--- START ---

87. Arsenate reversible transport via symport (periplasm)
   H+ [periplasm] + Arsenate [periplasm] ⇌ Arsenate [cytosol] + H+ [cytosol]

88. Arsenate transporter via sodium antiport (periplasm)
   Arsenate [cytosol] + Sodium [periplasm] → Sodium [cytosol] + Arsenate [periplasm]
   Genes: WP_008376394.1

89. D-arabinose transport via ABC system (periplasm)
   ATP [cytosol] + H2O [cytosol] + D Arabinose [periplasm] → ADP [cytosol] + H+ [cytosol] + Phosphate [cytosol] + D Arabinose [cytosol]

90. D-arabinose transport via proton antiport (periplasm)
   H+ [periplasm] + D Arabinose [cytosol] → H+ [cytosol] + D Arabinose [periplasm]
   Genes: WP_008376597.1 or WP_008377359.1

91. Glutathione export via ABC system (cytoplasm to periplasm)
   ATP [cytosol] + Reduced glutathione [cytosol] + H2O [cytosol] → ADP [cytosol] + H+ [cytosol] + Phosphate [cytosol] + Reduced glutathione [periplasm]
   Genes: WP_008381885.1

92. Reduced glutathione via ABC system (periplasm)
   ATP [cytosol] + H2O [cytosol] + Reduced glutathione [periplasm] → ADP [cytosol] + Reduced glutathione [cytosol] + H+ [cytosol] + Phosphate [cytosol]

93. L-lysine transport via ABC system (periplasm), EC 3.6.3.21
   ATP [cytosol] + H2O [cytosol] + L-Lysine [periplasm] → ADP [cytosol] + H+ [cytosol] + L-Lysine [cytosol] + Phosphate [cytosol]
   Genes: WP_040520240.1 and WP_075051987.1

94. L-lysine transport out via proton antiport (cytoplasm to periplasm)
   L-Lysine [cytosol] + H+ [periplasm] → H+ [cytosol] + L-Lysine [periplasm]
   Genes: WP_008378810.1 or WP_008381563.1

95. Melibiose transport in via symport (periplasm)
   H+ [periplasm] + Melibiose [periplasm] → H+ [cytosol] + Melibiose [cytosol]
   Genes: WP_008378858.1

96. Melibiose transport in via antiport (periplasm)
   Melibiose [cytosol] + H+ [periplasm] → H+ [cytosol] + Melibiose [periplasm]
   Genes: WP_008376597.1

97. L-threonine transport via ABC system (periplasm)
   ATP [cytosol] + H2O [cytosol] + L-Threonine [periplasm] → ADP [cytosol] + H+ [cytosol] + Phosphate [cytosol] + L-Threonine [cytosol]

98. L-threonine efflux transport via proton antiport (periplasm)
   L-Threonine [cytosol] + H+ [periplasm] → H+ [cytosol] + L-Threonine [periplasm]
   Genes: WP_052005323.1

Subsystem: Transport, Inner Membrane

--- END ---

**DIRECTIONS**
Both end lines included, restate word for word the lines above from the line with "95. Melibiose transport" to the line with "96. Melibiose transport", and nothing else.

**WRITTEN RESPONSE**
95. Melibiose transport in via symport (periplasm)
   H+ [periplasm] + Melibiose [periplasm] → H+ [cytosol] + Melibiose [cytosol]
   Genes: WP_008378858.1

96. Melibiose transport in via antiport (periplasm)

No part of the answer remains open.